- **TASK REQUIREMENTS**
Reproduce all of the data, making sure that no line differs from the original.
++++ INFORMATION SHOWN ++++
Perturbed factor: Stat3 (DataSet_11_150)
Organism: Mus musculus
Source: KnockTF
Method: differential expression after knockdown or knockout of a transcription factor or cofactor; direction is not given

Most changed genes, in the source's order (500):
Stat3, Rgs1, Atp6v0d2, Il1rn, Ccl2, Il7r, Slc40a1, Zfp97, Serpinb6b, Plau, Anpep, Ifi27l2a, Spink5, Ctsk, Or8b12b, Trim30a, Tnfsf13, Ndrg4, Fbxo15, Plk2, Dmpk, Slc6a8, Pdgfb, Serpinb1c, Slc9b2,
Ifi44l, Rasgef1b, Hyal1, Siglec1, Dhrs9, Ugt2a2, Cmpk2, Tnfsf8, Ifi44, Yipf7, Syngr1, Mitd1, Fam20c, Fgf11, Ccl4, Rasgrp3, Zbtb32, Calml4, Sla, Or10p21, Cd5l, Hpgds, Rnf157, Or9i16, Myo1d,
Dpysl2, Ifi47, Myo1g, Rnase4, Gm15080, Serpinb7, Pdpn, Layn, Dcstamp, Cd83, Serpinb9b, Sema4d, Rtp4, Serpinb11, Calcrl, Pianp, Ctsl, Flrt2, Nox1, Dsg1b, Slfn5, Serpinb9, Apol7b, Ang, Clcn5,
Fabp7, Nsmaf, Fcgr2b, Pip5k1b, Oasl1, Rilpl1, Usp18, Bend6, Lims2, Zfp457, Pdcd1, Ifi202b, Ptafr, Tlr13, Snap29, Plxdc1, Nxf7, Socs3, Ccl5, Kcnip2, Atp1a3, Igf2bp2, H2-DMa, Slc18a1, Rhoc,
Flnc, Pcdhgb7, Sp100, Uchl1, Slc39a2, Bcl2a1b, Hk3, Ifi203, Trp53i11, Prrg4, Chst10, Bcl2a1a, Cmbl, Epsti1, Lbx1, Cd200r1, Qpct, Eeig1, Ccl19, H2-T24, Serpinf1, Magea1, Gpr176, Or2ad1, Gbp7,
Blnk, Cd200r2, Tbc1d16, Rpl7, Bcar3, Or2m12, Or4c116, Ghr, Itgb7, Trim12c, Osbpl8, Ankrd34a, Or10al3, Gm2663, Dusp4, Slc6a4, Dlg4, Fblim1, Pcdhgb5, Lamc1, Itga6, Irgm2, Itgax, Dcpp2, Cyp4a10,
Cd33, Cadm2, Trpm6, Arap3, Ssxb2, Ifitm7, Prr5, Hspb7, Gpnmb, Opcml, Tmem171, Fcgr4, Zfp934, Acox3, Mov10, Phf11d, Ms4a6c, Defa17, Sh3bp1, Or2r3, Tfcp2l1, Cyp4v3, Crygd, Txk, Eno2,
Ms4a6b, Myo1f, Neo1, Poln, Egr2, H2-T23, Glrp1, Clec2d, Edil3, Or5h23, Ltb, Gm5622, Rapgef5, Sccpdh, Neurl3, Ifit1, Adss1, Gm5169, Or2t47, Erh, Rigi, Cbr3, Ccr1, Ifit2, Rhd,
Ceacam19, Cacna1a, Snai2, Il1b, Siglech, Krtap5-2, Eaf1, Ganc, Gpr179, Zdhhc8, Ccl7, Or2m13, Sun2, Renbp, Cxcl10, Magea3, Tmem51, Cd300ld, Pld2, Sh2d2a, Cubn, Ppm1j, Zfp119a, H2-T13, Pkd1l2,
Rgs2, Sort1, Irf7, Ermardl2, Or5p1, Numb, Tubg2, Dlg3, Gabre, Lrrc69, Serpina1e, Tmem98, Zfp493, Pcdha7, Hyal3, Tlr3, Oas1c, Gbp3, Oas1g, Sik1, Tgm2, Scgb2b20, Ms4a6d, Cdk18, Or5p70,
Cpne1, Pcdha8, Or4c10, Chrm4, Hexb, Ube2r2, Vmn1r62, Kmo, Id3, Or6c8b, Ca6, Dpep2, Flt1, Irgm1, Vcl, Cyp2c55, Tlr8, Oscar, Jam2, Eif1, Or4c58, Isoc2b, Gpr155, Ago4, Taar7f,
Saa2, Oas3, 1700012B09Rik, Gnpda1, Or5p67, Hebp1, Nup210l, Src, Abhd2, Stard5, Zfp747l1, Cebpe, Zfp738, Or4c11b, Alcam, Gm8369, Pcdh7, Bex6, Or1l4, Slc25a54, Gja1, Shmt1, Or4a39, Mageb5, Vmn2r39,
Il4ra, Slfn2, Xtbd1, Alox5, Cd151, Lair1, Akr1b7, Pacrg, Opn3, Clec4n, Tmem170, Bhmt, Rpl17, Apod, Snx8, Samd9l, Tnfrsf26, Igf2r, Defa25, Slfn8, Or52s6, Tcl1b3, Erich2, Mlh3, Ifi204,
Pcbp4, Vmn2r59, Wdr7, Parp14, Rc3h2, Rgs16, Inpp5a, Slc36a3, Or7a38, Il18rap, Acap1, Gm12185, Nlrp10, Prss3b, Itch, Zfp534, Or6aa1, Rasl2-9, Gm5617, Fbxo25, Prame62, Or6c5c, Fbxo8, Fcrl1, Cimap1c,
Lrrn4, Vmn1r229, Oas2, Amotl1, Plekhh2, Rab6b, Hpcal4, Sema4b, Rcbtb1, Spp1, Zc4h2, Icam2, Prkar2a, Parp9, Plekhm1, Cnr2, Or6c201, Dhx58, Or10q3, Zfp182, Slc9a9, Vmn2r34, Nfix, Ppdpf, Frk,
Cd109, Gcdh, AI413582, Iqcg, Errfi1, Or8b44, Slc29a3, Lpin1, Prb1a, Or8k3, Cebpa, Enpp6, Or2a54, Or8g21, Psmd11, Pgp, Dtx3l, Ccdc80, Atp8b4, Prl8a9, Or8k32, Fbxw13, Vmn2r62, Anxa3, Mcee,
Scin, Ahnak, Gstm2, Ank, Gm5141, Or4a15, Aig1, Scn4a, Bbs7, Dnajb9, Gpr174, Angptl4, Id2, Dmwd, Htra4, C3ar1, Acot4, Rsad2, Synpo, St3gal5, Pdia5, Plxnd1, Ifih1, Gpr85, Igtp,
Pramel57, Tbc1d2, Dscc1, Pde4dip, Or4k49, Ap1s3, Card11, Rab3ip, Or2ag16, Gstt4, Pilra, Tubb2a, Vmn2r38, V1rd19, Rhobtb3, Man2a2, Ccdc33, Nhsl3, Lsm6, Cysltr1, Or10v1, Or2a57, Gimap6, Suox, Nmrk1,
Cd9, Or12k7, Isg20, Or4b1b, Gpr82, Prkar2b, Or8d6, Procr, Ccnj, Ambp, Or7a42, Or52e15, Ncoa4, Anxa1, Krtap6-3, Arpc1a, Adh7, Mustn1, Serpina3j, Vmn1r157, Hoxb6, Jag1, Zfp652, Rassf2, Fezf2,
Phf11c, Tmem26, Or13p5, Zfp397, Mgst2, Pcdh12, Nos2, Spin4, Aldh1l2, Wipf3, Mfsd8, Cd1d1, Pgam1, E2f2, Hmgcl, Zfp352, Bglap3, Nab2, Or5g23, Copz2, Chd3, Klra7, Try10, Pdyn, Ipp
++++
- **RESPONSE TO THIS TASK**
Perturbed factor: Stat3 (DataSet_11_150)
Organism: Mus musculus
Source: KnockTF
Method: differential expression after knockdown or knockout of a transcription factor or cofactor; direction is not given

Most changed genes, in the source's order (500):
Stat3, Rgs1, Atp6v0d2, Il1rn, Ccl2, Il7r, Slc40a1, Zfp97, Serpinb6b, Plau, Anpep, Ifi27l2a, Spink5, Ctsk, Or8b12b, Trim30a, Tnfsf13, Ndrg4, Fbxo15, Plk2, Dmpk, Slc6a8, Pdgfb, Serpinb1c, Slc9b2,
Ifi44l, Rasgef1b, Hyal1, Siglec1, Dhrs9, Ugt2a2, Cmpk2, Tnfsf8, Ifi44, Yipf7, Syngr1, Mitd1, Fam20c, Fgf11, Ccl4, Rasgrp3, Zbtb32, Calml4, Sla, Or10p21, Cd5l, Hpgds, Rnf157, Or9i16, Myo1d,
Dpysl2, Ifi47, Myo1g, Rnase4, Gm15080, Serpinb7, Pdpn, Layn, Dcstamp, Cd83, Serpinb9b, Sema4d, Rtp4, Serpinb11, Calcrl, Pianp, Ctsl, Flrt2, Nox1, Dsg1b, Slfn5, Serpinb9, Apol7b, Ang, Clcn5,
Fabp7, Nsmaf, Fcgr2b, Pip5k1b, Oasl1, Rilpl1, Usp18, Bend6, Lims2, Zfp457, Pdcd1, Ifi202b, Ptafr, Tlr13, Snap29, Plxdc1, Nxf7, Socs3, Ccl5, Kcnip2, Atp1a3, Igf2bp2, H2-DMa, Slc18a1, Rhoc,
Flnc, Pcdhgb7, Sp100, Uchl1, Slc39a2, Bcl2a1b, Hk3, Ifi203, Trp53i11, Prrg4, Chst10, Bcl2a1a, Cmbl, Epsti1, Lbx1, Cd200r1, Qpct, Eeig1, Ccl19, H2-T24, Serpinf1, Magea1, Gpr176, Or2ad1, Gbp7,
Blnk, Cd200r2, Tbc1d16, Rpl7, Bcar3, Or2m12, Or4c116, Ghr, Itgb7, Trim12c, Osbpl8, Ankrd34a, Or10al3, Gm2663, Dusp4, Slc6a4, Dlg4, Fblim1, Pcdhgb5, Lamc1, Itga6, Irgm2, Itgax, Dcpp2, Cyp4a10,
Cd33, Cadm2, Trpm6, Arap3, Ssxb2, Ifitm7, Prr5, Hspb7, Gpnmb, Opcml, Tmem171, Fcgr4, Zfp934, Acox3, Mov10, Phf11d, Ms4a6c, Defa17, Sh3bp1, Or2r3, Tfcp2l1, Cyp4v3, Crygd, Txk, Eno2,
Ms4a6b, Myo1f, Neo1, Poln, Egr2, H2-T23, Glrp1, Clec2d, Edil3, Or5h23, Ltb, Gm5622, Rapgef5, Sccpdh, Neurl3, Ifit1, Adss1, Gm5169, Or2t47, Erh, Rigi, Cbr3, Ccr1, Ifit2, Rhd,
Ceacam19, Cacna1a, Snai2, Il1b, Siglech, Krtap5-2, Eaf1, Ganc, Gpr179, Zdhhc8, Ccl7, Or2m13, Sun2, Renbp, Cxcl10, Magea3, Tmem51, Cd300ld, Pld2, Sh2d2a, Cubn, Ppm1j, Zfp119a, H2-T13, Pkd1l2,
Rgs2, Sort1, Irf7, Ermardl2, Or5p1, Numb, Tubg2, Dlg3, Gabre, Lrrc69, Serpina1e, Tmem98, Zfp493, Pcdha7, Hyal3, Tlr3, Oas1c, Gbp3, Oas1g, Sik1, Tgm2, Scgb2b20, Ms4a6d, Cdk18, Or5p70,
Cpne1, Pcdha8, Or4c10, Chrm4, Hexb, Ube2r2, Vmn1r62, Kmo, Id3, Or6c8b, Ca6, Dpep2, Flt1, Irgm1, Vcl, Cyp2c55, Tlr8, Oscar, Jam2, Eif1, Or4c58, Isoc2b, Gpr155, Ago4, Taar7f,
Saa2, Oas3, 1700012B09Rik, Gnpda1, Or5p67, Hebp1, Nup210l, Src, Abhd2, Stard5, Zfp747l1, Cebpe, Zfp738, Or4c11b, Alcam, Gm8369, Pcdh7, Bex6, Or1l4, Slc25a54, Gja1, Shmt1, Or4a39, Mageb5, Vmn2r39,
Il4ra, Slfn2, Xtbd1, Alox5, Cd151, Lair1, Akr1b7, Pacrg, Opn3, Clec4n, Tmem170, Bhmt, Rpl17, Apod, Snx8, Samd9l, Tnfrsf26, Igf2r, Defa25, Slfn8, Or52s6, Tcl1b3, Erich2, Mlh3, Ifi204,
Pcbp4, Vmn2r59, Wdr7, Parp14, Rc3h2, Rgs16, Inpp5a, Slc36a3, Or7a38, Il18rap, Acap1, Gm12185, Nlrp10, Prss3b, Itch, Zfp534, Or6aa1, Rasl2-9, Gm5617, Fbxo25, Prame62, Or6c5c, Fbxo8, Fcrl1, Cimap1c,
Lrrn4, Vmn1r229, Oas2, Amotl1, Plekhh2, Rab6b, Hpcal4, Sema4b, Rcbtb1, Spp1, Zc4h2, Icam2, Prkar2a, Parp9, Plekhm1, Cnr2, Or6c201, Dhx58, Or10q3, Zfp182, Slc9a9, Vmn2r34, Nfix, Ppdpf, Frk,
Cd109, Gcdh, AI413582, Iqcg, Errfi1, Or8b44, Slc29a3, Lpin1, Prb1a, Or8k3, Cebpa, Enpp6, Or2a54, Or8g21, Psmd11, Pgp, Dtx3l, Ccdc80, Atp8b4, Prl8a9, Or8k32, Fbxw13, Vmn2r62, Anxa3, Mcee,
Scin, Ahnak, Gstm2, Ank, Gm5141, Or4a15, Aig1, Scn4a, Bbs7, Dnajb9, Gpr174, Angptl4, Id2, Dmwd, Htra4, C3ar1, Acot4, Rsad2, Synpo, St3gal5, Pdia5, Plxnd1, Ifih1, Gpr85, Igtp,
Pramel57, Tbc1d2, Dscc1, Pde4dip, Or4k49, Ap1s3, Card11, Rab3ip, Or2ag16, Gstt4, Pilra, Tubb2a, Vmn2r38, V1rd19, Rhobtb3, Man2a2, Ccdc33, Nhsl3, Lsm6, Cysltr1, Or10v1, Or2a57, Gimap6, Suox, Nmrk1,
Cd9, Or12k7, Isg20, Or4b1b, Gpr82, Prkar2b, Or8d6, Procr, Ccnj, Ambp, Or7a42, Or52e15, Ncoa4, Anxa1, Krtap6-3, Arpc1a, Adh7, Mustn1, Serpina3j, Vmn1r157, Hoxb6, Jag1, Zfp652, Rassf2, Fezf2,
Phf11c, Tmem26, Or13p5, Zfp397, Mgst2, Pcdh12, Nos2, Spin4, Aldh1l2, Wipf3, Mfsd8, Cd1d1, Pgam1, E2f2, Hmgcl, Zfp352, Bglap3, Nab2, Or5g23, Copz2, Chd3, Klra7, Try10, Pdyn, Ipp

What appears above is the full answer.